He was the black Elvis. As glorious and tragic as that.
As mesmerising and as monumental. As adorable and pitiful.
As epic, unforgettable and beautiful.
Michael Jackson, dead at 50, had talent to burn, the kind of talent that comes along once in a generation. Yet his private life too often obscured those great gifts.
Like Elvis, he craved fame and was destroyed by it.
Like Elvis, Michael had a genius for touching the human heart – he could make you sing, dance, weep and gasp with wonder – and yet he never seemed happy inside his own skin.
Like Elvis, he broke down the apartheid barriers that existed in American music.
Carefully segregated radio stations meant little in the face of instant classics such as I Want You Back, Billie Jean and dozens more.
Armed with nothing more than his ability to sing and dance, Michael Jackson touched the world, and yet could not be saved from himself.
Despite the skin lightening – perhaps a sad, misguided attempt to finally escape the shadow of his domineering father – and the way his music crossed all racial barriers, he was born, lived and died a black man.
His family were black.
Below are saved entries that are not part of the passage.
One subsystem of Lactobacillus panis DSM 6035 (Tjmoutinho/Lactobacillus), a genome-scale metabolic model of Limosilactobacillus panis DSM 6035: 9 reactions and 5 genes.
The model file names no subsystems; reactions are grouped by the subsystem or pathway that their identifiers have in BiGG, VMH, KEGG or MetaCyc.

reaction | equation | compartment | EC | gene rule | PMID
L-Tyrosine:2-oxoglutarate aminotransferase | 2-Oxoglutarate + L-Tyrosine <=> L-Glutamate + p-hydroxyphenylpyruvate | cytosol | 2.6.1.1, 2.6.1.5, 2.6.1.57 | 1423782_._4_._peg_._1846 or 1423782_._4_._peg_._1847 or 1423782_._4_._peg_._23 | -
O-Succinylbenzoate:CoA ligase (AMP-forming) | ATP + CoA + Succinylbenzoate => PPi + AMP + H+ + Succinylbenzoyl-CoA | cytosol | 6.2.1.26 | 1423782_._4_._peg_._908 | -
4-(2-carboxyphenyl)-4-oxobutanoyl-CoA dehydratase (cyclizing) | H+ + Succinylbenzoyl-CoA => H2O + 1,4-Dihydroxy-2-naphthoyl-CoA | cytosol | 4.1.3.36 | 1423782_._4_._peg_._909 | -
all-trans-octaprenyl-diphosphate:4-hydroxybenzoate 3-octaprenyltransferase | 4-Hydroxybenzoate + Farnesylfarnesylgeraniol => PPi + H+ + 3-Octaprenyl-4-hydroxybenzoate | cytosol | 2.5.1.-, 2.5.1.39 | - | -
3-octaprenyl-4-hydroxybenzoate carboxy-lyase | H+ + 3-Octaprenyl-4-hydroxybenzoate => CO2 + 2-Octaprenylphenol | cytosol | 4.1.1.- | - | -
rxn03397_c | S-Adenosyl-L-methionine + 2-Octaprenyl-6-methoxy-1,4-benzoquinone => S-Adenosyl-homocysteine + H+ + 2-Octaprenyl-3-methyl-6-methoxy-1,4-benzoquinone | cytosol | 2.1.1.201 | - | -
2-Octaprenyl-3-methyl-6-methoxy-1,4-benzoquinone ,NADPH2:oxygen oxidoreductase | NADPH + O2 + H+ + 2-Octaprenyl-3-methyl-6-methoxy-1,4-benzoquinone => H2O + NADP + 2-Octaprenyl-3-methyl-5-hydroxy-6-methoxy-1,4-benzoquinone | cytosol | 1.14.13.- | - | -
3-demethylubiquinone-9 3-o-methyltransferase | S-Adenosyl-L-methionine + 2-Octaprenyl-3-methyl-5-hydroxy-6-methoxy-1,4-benzoquinone => S-Adenosyl-homocysteine + H+ + Ubiquinone-8 | cytosol | 2.1.1.64 | - | -
S-adenosyl-L-methionine:3-(all-trans-octaprenyl)benzene-1,2-diol 2-O-methyltransferase | S-Adenosyl-L-methionine + 2-Octaprenyl-6-hydroxyphenol => S-Adenosyl-homocysteine + H+ + 2-Octaprenyl-6-methoxyphenol | cytosol | 2.1.1.222 | - | -

Genes: 1423782_._4_._peg_._1846, 1423782_._4_._peg_._1847, 1423782_._4_._peg_._23, 1423782_._4_._peg_._909, 1423782_._4_._peg_._908

Subsystem: Ubiquinone and other terpenoid-quinone biosynthesis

His musical roots were black. And the boy from Gary, Indiana, was Motown to his bones.
Watch the clip on YouTube of the Jackson brothers auditioning in 1968 for Tamla Motown as 10-year-old Michael goes through his moves. He’s the funkiest little guy in the world. He dances like James Brown’s grandson and he sings like an angel. The glossy sheen of the Jackson 5 is missing and what you get is pure, undiluted soul. In the best of his music, that soul was always there.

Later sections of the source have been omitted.